The images are the same. Also node configuration is the same (number grey levels=32, distance =1, horizontal).
I expected identical results as the GLCM should be the same as well, but the feature values from the Feature Calculator (BETA) Node differ from the feature values from the Image Features Node.

Some values differ just slighly like Contrast (eg. 0.686 vs 0.663)
Some values differ enormous like Sum Variance (eg. 1053.51 vs. 607.09)
Some values are identical like Correlation (eg. 0.998 vs 0.998)

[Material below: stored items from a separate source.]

# Lipoic acid metabolism - Chthonomonas calidirosea
KEGG pathway ccz00785
Organism: Chthonomonas calidirosea (Prokaryotes > Bacteria > Armatimonadota > Chthonomonas)
Class: Metabolism > Metabolism of cofactors and vitamins

## Pyruvate oxidation, pyruvate => acetyl-CoA (module M00307, complete in this genome)
1) Pyruvate + Thiamin diphosphate => 2-(alpha-Hydroxyethyl)thiamine diphosphate. Pyruvate + Thiamin diphosphate <=> 2-(alpha-Hydroxyethyl)thiamine diphosphate + CO2 (R00014, EC 1.2.4.1). Catalysed by pyruvate dehydrogenase E1 component subunit alpha: CCALI_01203; pyruvate dehydrogenase E1 component subunit beta: CCALI_01202.
2) 2-(alpha-Hydroxyethyl)thiamine diphosphate + Enzyme N6-(lipoyl)lysine <=> [Dihydrolipoyllysine-residue acetyltransferase] S-acetyldihydrolipoyllysine + Thiamin diphosphate (R03270, EC 1.2.4.1). Catalysed by pyruvate dehydrogenase E1 component subunit alpha: CCALI_01203; pyruvate dehydrogenase E1 component subunit beta: CCALI_01202.
3) [Dihydrolipoyllysine-residue acetyltransferase] S-acetyldihydrolipoyllysine => Acetyl-CoA + Enzyme N6-(dihydrolipoyl)lysine. Acetyl-CoA + Enzyme N6-(dihydrolipoyl)lysine <=> CoA + [Dihydrolipoyllysine-residue acetyltransferase] S-acetyldihydrolipoyllysine (R02569, EC 2.3.1.12). Catalysed by pyruvate dehydrogenase E2 component (dihydrolipoyllysine-residue acetyltransferase): CCALI_01201, CCALI_02192.
* Alternative to steps 1-3: Pyruvate => Acetyl-CoA. Pyruvate + CoA + NAD+ <=> Acetyl-CoA + CO2 + NADH + H+ (R00209, EC 1.2.1.104). Catalysed by pyruvate dehydrogenase E1 component subunit alpha: CCALI_01203; pyruvate dehydrogenase E1 component subunit beta: CCALI_01202; dihydrolipoyl dehydrogenase: CCALI_00365; pyruvate dehydrogenase E2 component (dihydrolipoyllysine-residue acetyltransferase): CCALI_01201, CCALI_02192.
4) Enzyme N6-(dihydrolipoyl)lysine <=> Enzyme N6-(lipoyl)lysine. Enzyme N6-(dihydrolipoyl)lysine + NAD+ <=> Enzyme N6-(lipoyl)lysine + NADH + H+ (R07618, EC 1.8.1.4). Catalysed by dihydrolipoyl dehydrogenase: CCALI_00365.

## Lipoic acid biosynthesis, plants and bacteria, octanoyl-ACP => dihydrolipoyl-E2/H (module M00881, complete in this genome)
1) Octanoyl-[acp] => [Lipoyl-carrier protein E2]-N6-octanoyl-L-lysine. Octanoyl-[acp] + Lipoyl-carrier protein E2 <=> [Lipoyl-carrier protein E2]-N6-octanoyl-L-lysine + Acyl-carrier protein (R12427, EC 2.3.1.181). Catalysed by lipoyl(octanoyl) transferase: CCALI_02460.
2) [Lipoyl-carrier protein E2]-N6-octanoyl-L-lysine => Enzyme N6-(dihydrolipoyl)lysine. [Lipoyl-carrier protein E2]-N6-octanoyl-L-lysine + [Fe-S] cluster scaffold protein carrying a [4Fe-4S]2+ cluster + 2 S-Adenosyl-L-methionine + 2 Reduced [2Fe-2S] ferredoxin + 8 H+ <=> Enzyme N6-(dihydrolipoyl)lysine + [Fe-S] cluster scaffold protein + 2 Hydrogen sulfide + 4 Fe2+ + 2 L-Methionine + 2 5'-Deoxyadenosine + 2 Oxidized [2Fe-2S] ferredoxin (R12423, EC 2.8.1.8). Catalysed by lipoyl synthase: CCALI_02780.
3) From the substrate of step 1: Octanoyl-[acp] => [Glycine cleavage system H]-N6-octanoyl-L-lysine. Octanoyl-[acp] + Glycine cleavage system H <=> [Glycine cleavage system H]-N6-octanoyl-L-lysine + Acyl-carrier protein (R12428, EC 2.3.1.181). Catalysed by lipoyl(octanoyl) transferase: CCALI_02460.
4) [Glycine cleavage system H]-N6-octanoyl-L-lysine => Dihydrolipoylprotein. [Glycine cleavage system H]-N6-octanoyl-L-lysine + [Fe-S] cluster scaffold protein carrying a [4Fe-4S]2+ cluster + 2 S-Adenosyl-L-methionine + 2 Reduced [2Fe-2S] ferredoxin + 8 H+ <=> Dihydrolipoylprotein + [Fe-S] cluster scaffold protein + 2 Hydrogen sulfide + 4 Fe2+ + 2 L-Methionine + 2 5'-Deoxyadenosine + 2 Oxidized [2Fe-2S] ferredoxin (R12424, EC 2.8.1.8). Catalysed by lipoyl synthase: CCALI_02780.

## Glycine cleavage system (module M00621, complete in this genome)
1) Glycine + Lipoylprotein <=> [Protein]-S8-aminomethyldihydrolipoyllysine + CO2 (R03425, EC 1.4.4.2). Catalysed by glycine cleavage system P protein (glycine dehydrogenase) subunit 1: CCALI_00425; glycine cleavage system P protein (glycine dehydrogenase) subunit 2: CCALI_00426.
2) [Protein]-S8-aminomethyldihydrolipoyllysine + Tetrahydrofolate <=> Dihydrolipoylprotein + 5,10-Methylenetetrahydrofolate + Ammonia (R04125, EC 2.1.2.10). Catalysed by glycine cleavage system T protein (aminomethyltransferase): CCALI_00423.
3) Dihydrolipoylprotein <=> Lipoylprotein. Dihydrolipoylprotein + NAD+ <=> Lipoylprotein + NADH + H+ (R03815, EC 1.8.1.4). Catalysed by dihydrolipoyl dehydrogenase: CCALI_00365.
4) From the substrate of step 2: Glycine + Tetrahydrofolate => Ammonia + 5,10-Methylenetetrahydrofolate. Glycine + Tetrahydrofolate + NAD+ <=> 5,10-Methylenetetrahydrofolate + Ammonia + CO2 + NADH + H+ (R01221, EC 1.4.1.27). Catalysed by glycine cleavage system P protein (glycine dehydrogenase) subunit 1: CCALI_00425; glycine cleavage system P protein (glycine dehydrogenase) subunit 2: CCALI_00426; dihydrolipoyl dehydrogenase: CCALI_00365; glycine cleavage system T protein (aminomethyltransferase): CCALI_00423; glycine cleavage system H protein: CCALI_00424.

## Further reactions
* 2-Oxoglutarate + Thiamin diphosphate => 3-Carboxy-1-hydroxypropyl-ThPP. 2-Oxoglutarate + Thiamin diphosphate <=> 3-Carboxy-1-hydroxypropyl-ThPP + CO2 (R00621, EC 1.2.4.2). Catalysed by 2-oxoglutarate dehydrogenase E1 component: CCALI_01643.
* 3-Carboxy-1-hydroxypropyl-ThPP + Enzyme N6-(lipoyl)lysine <=> [Dihydrolipoyllysine-residue succinyltransferase] S-succinyldihydrolipoyllysine + Thiamin diphosphate (R03316, EC 1.2.4.2). Catalysed by 2-oxoglutarate dehydrogenase E1 component: CCALI_01643.
* Links Thiamin diphosphate + 3-Methyl-2-oxobutanoic acid and 2-Methyl-1-hydroxypropyl-ThPP. 3-Methyl-2-oxobutanoic acid + Thiamin diphosphate <=> 2-Methyl-1-hydroxypropyl-ThPP + CO2 (R07599, EC 1.2.4.4). Catalysed by 2-oxoisovalerate dehydrogenase E1 component: CCALI_01287, CCALI_01594.
* Links 2-Methyl-1-hydroxypropyl-ThPP + Enzyme N6-(lipoyl)lysine and Thiamin diphosphate + [Dihydrolipoyllysine-residue (2-methylpropanoyl)transferase] S-(2-methylpropanoyl)dihydrolipoyllysine. 2-Methyl-1-hydroxypropyl-ThPP + Enzyme N6-(lipoyl)lysine <=> [Dihydrolipoyllysine-residue (2-methylpropanoyl)transferase] S-(2-methylpropanoyl)dihydrolipoyllysine + Thiamin diphosphate (R07600, EC 1.2.4.4). Catalysed by 2-oxoisovalerate dehydrogenase E1 component: CCALI_01287, CCALI_01594.
* Links Thiamin diphosphate + 4-Methyl-2-oxopentanoate and 3-Methyl-1-hydroxybutyl-ThPP. 4-Methyl-2-oxopentanoate + Thiamin diphosphate <=> 3-Methyl-1-hydroxybutyl-ThPP + CO2 (R07601, EC 1.2.4.4). Catalysed by 2-oxoisovalerate dehydrogenase E1 component: CCALI_01287, CCALI_01594.
* Links 3-Methyl-1-hydroxybutyl-ThPP + Enzyme N6-(lipoyl)lysine and Thiamin diphosphate + [Dihydrolipoyllysine-residue (2-methylpropanoyl)transferase] S-(3-methylbutanoyl)dihydrolipoyllysine. 3-Methyl-1-hydroxybutyl-ThPP + Enzyme N6-(lipoyl)lysine <=> [Dihydrolipoyllysine-residue (2-methylpropanoyl)transferase] S-(3-methylbutanoyl)dihydrolipoyllysine + Thiamin diphosphate (R07602, EC 1.2.4.4). Catalysed by 2-oxoisovalerate dehydrogenase E1 component: CCALI_01287, CCALI_01594.
* Links Thiamin diphosphate + (S)-3-Methyl-2-oxopentanoic acid and 2-Methyl-1-hydroxybutyl-ThPP. (S)-3-Methyl-2-oxopentanoic acid + Thiamin diphosphate <=> 2-Methyl-1-hydroxybutyl-ThPP + CO2 (R07603, EC 1.2.4.4). Catalysed by 2-oxoisovalerate dehydrogenase E1 component: CCALI_01287, CCALI_01594.
* Links 2-Methyl-1-hydroxybutyl-ThPP + Enzyme N6-(lipoyl)lysine and Thiamin diphosphate + [Dihydrolipoyllysine-residue (2-methylpropanoyl)transferase] S-(2-methylbutanoyl)dihydrolipoyllysine. 2-Methyl-1-hydroxybutyl-ThPP + Enzyme N6-(lipoyl)lysine <=> [Dihydrolipoyllysine-residue (2-methylpropanoyl)transferase] S-(2-methylbutanoyl)dihydrolipoyllysine + Thiamin diphosphate (R07604, EC 1.2.4.4). Catalysed by 2-oxoisovalerate dehydrogenase E1 component: CCALI_01287, CCALI_01594.
* [Dihydrolipoyllysine-residue succinyltransferase] S-glutaryldihydrolipoyllysine => Enzyme N6-(dihydrolipoyl)lysine + Glutaryl-CoA. Glutaryl-CoA + Enzyme N6-(dihydrolipoyl)lysine <=> CoA + [Dihydrolipoyllysine-residue succinyltransferase] S-glutaryldihydrolipoyllysine (R02571, EC 2.3.1.61). Catalysed by 2-oxoglutarate dehydrogenase E2 component (dihydrolipoamide succinyltransferase): CCALI_01642.
* [Dihydrolipoyllysine-residue succinyltransferase] S-succinyldihydrolipoyllysine => Succinyl-CoA + Enzyme N6-(dihydrolipoyl)lysine. Succinyl-CoA + Enzyme N6-(dihydrolipoyl)lysine <=> CoA + [Dihydrolipoyllysine-residue succinyltransferase] S-succinyldihydrolipoyllysine (R02570, EC 2.3.1.61). Catalysed by 2-oxoglutarate dehydrogenase E2 component (dihydrolipoamide succinyltransferase): CCALI_01642.

## Modules complete in this genome
* Glycine cleavage system (M00621)
* Pyruvate oxidation, pyruvate => acetyl-CoA (M00307)
* Lipoic acid biosynthesis, plants and bacteria, octanoyl-ACP => dihydrolipoyl-E2/H (M00881)
L-glutamate degradation IX (via 4-aminobutanoate)

Organism: Micromonas pusilla CCMP1545
Source: MpusillaCyc enzyme list, placed on PMN pathways by enzyme name (computationally predicted pathway/genome database)

Reaction steps:
1. L-glutamate + H+ => 4-aminobutanoate + CO2 (EC 4.1.1.15; GLUTDECARBOX-RXN)
   enzyme: glutamate decarboxylase A, encoded by MICPUC2.GENEWISE1.C_30884

Genes (1): MICPUC2.GENEWISE1.C_30884

Identifier: PWY0-1305
Synonyms: glutamate dependent acid resistance; L-glutamate degradation IX (via 4-aminobutyrate)
Pathway class: Acid Resistance; L-glutamate Degradation
Evidence in the reference record: experimental
# Sphingolipid metabolism - Vallitalea pronyensis
KEGG pathway vpy00600
Organism: Vallitalea pronyensis (Prokaryotes > Bacteria > Clostridia > Vallitalea)
Class: Metabolism > Lipid metabolism

Reactions:
- 3-Dehydrosphinganine => Oxidized ceramide. 3-Dehydrosphinganine + Acyl-CoA <=> Oxidized ceramide + CoA (R13552, EC 2.3.1.-). Catalysed by bacterial ceramide synthase: HZI73_03255.
- Digalactosylceramide => Galactosylceramide. Digalactosylceramide + H2O <=> Galactosylceramide + D-Galactose (R04019, EC 3.2.1.22). Catalysed by alpha-galactosidase: HZI73_23485; alpha-galactosidase: HZI73_08370, HZI73_20735, HZI73_24500.
- Sulfatide => Galactosylceramide. Sulfatide + H2O <=> Galactosylceramide + Sulfate (R04856, EC 3.1.6.1). Catalysed by arylsulfatase: HZI73_07275, HZI73_10800.
- Glucosylceramide => N-Acylsphingosine. Glucosylceramide + H2O <=> D-Glucose + N-Acylsphingosine (R01498, EC 3.2.1.45). Catalysed by glucosylceramidase: HZI73_07590, HZI73_16345; non-lysosomal glucosylceramidase: HZI73_17575.
- Lactosylceramide => Glucosylceramide. Lactosylceramide + H2O <=> Glucosylceramide + D-Galactose (R03355, EC 3.2.1.23). Catalysed by beta-galactosidase: HZI73_00960, HZI73_04530, HZI73_07325, HZI73_07410, HZI73_07885, HZI73_07930, HZI73_08005, HZI73_08060, HZI73_09105, HZI73_14700, HZI73_17815, HZI73_18840, HZI73_20060, HZI73_21315, HZI73_21345, HZI73_23430, HZI73_25500.
- alpha-D-Galactosyl-(1->4)-beta-D-galactosyl-(1->4)-beta-D-glucosyl-(1<->1)-ceramide => Lactosylceramide. alpha-D-Galactosyl-(1->4)-beta-D-galactosyl-(1->4)-beta-D-glucosyl-(1<->1)-ceramide + H2O <=> D-Galactose + Lactosylceramide (R03618, EC 3.2.1.22). Catalysed by alpha-galactosidase: HZI73_23485; alpha-galactosidase: HZI73_08370, HZI73_20735, HZI73_24500.
- D-Glucosylsphingosine => Sphingosine. D-Glucosylsphingosine + H2O <=> D-Glucose + Sphingosine (R13178, EC 3.2.1.45). Catalysed by glucosylceramidase: HZI73_07590, HZI73_16345; non-lysosomal glucosylceramidase: HZI73_17575.
# Chloroalkane and chloroalkene degradation - Streptococcus orisratti subsp. futianensis FT1-55
KEGG pathway sori00625
Organism: Streptococcus orisratti subsp. futianensis FT1-55
Only part of this genome's gene assignments is listed here.
Class: Metabolism > Xenobiotics biodegradation and metabolism

Reactions:
trans-3-Chloro-2-propene-1-ol => trans-3-Chloroallyl aldehyde. trans-3-Chloro-2-propene-1-ol + NAD+ <=> trans-3-Chloroallyl aldehyde + NADH + H+ (R05233, EC 1.1.1.1). Catalysed by acetaldehyde dehydrogenase / alcohol dehydrogenase: adhE (ACOX92_08150).
cis-3-Chloro-2-propene-1-ol => cis-3-Chloroallyl aldehyde. cis-3-Chloro-2-propene-1-ol + NAD+ <=> cis-3-Chloroallyl aldehyde + NADH + H+ (R05234, EC 1.1.1.1). Catalysed by acetaldehyde dehydrogenase / alcohol dehydrogenase: adhE.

it doesn’t matter wich node configurations is set (number grey levels, distance, direction)…I can’t get the nodes calculating the same values for every feature.

Because I can’t imagine a mistake in the node internals maybe someone can give me a hint how to configure the nodes to get the same (correct) results.

regards

Hi @GMH_SuI,

Any chance that you could provide a workflow and one or two images (separately, if possible to compare the results with different implementations) that shows the differences? This would make investigating the issue a lot easier on our end. Thanks!

Best,
Stefan

Hi Stefan,
atteched you can find a simple workflow calculating haralick features on two randomly created images by image generator node and the images separately. Hope it helps to investigate the issue.
regards!
Kai

haralick_features_test.knwf (26.2 KB)
image0.tif (10.9 KB)
image1.tif (10.9 KB)

Hi Kai,

It did, thank you! I have to quote you on a sentence of your original post:

Because I can’t imagine a mistake in the node internals maybe someone can give me a hint how to configure the nodes to get the same (correct) results.

Well, the implementation of features are indeed slightly different between the two nodes. Feature Calculator (BETA) uses implementations from imagej-ops, so that results are consistent with ImageJ(2). Image Features, however, uses a slightly different implementation of computing the cooccurrence matrix, resulting in slightly different results.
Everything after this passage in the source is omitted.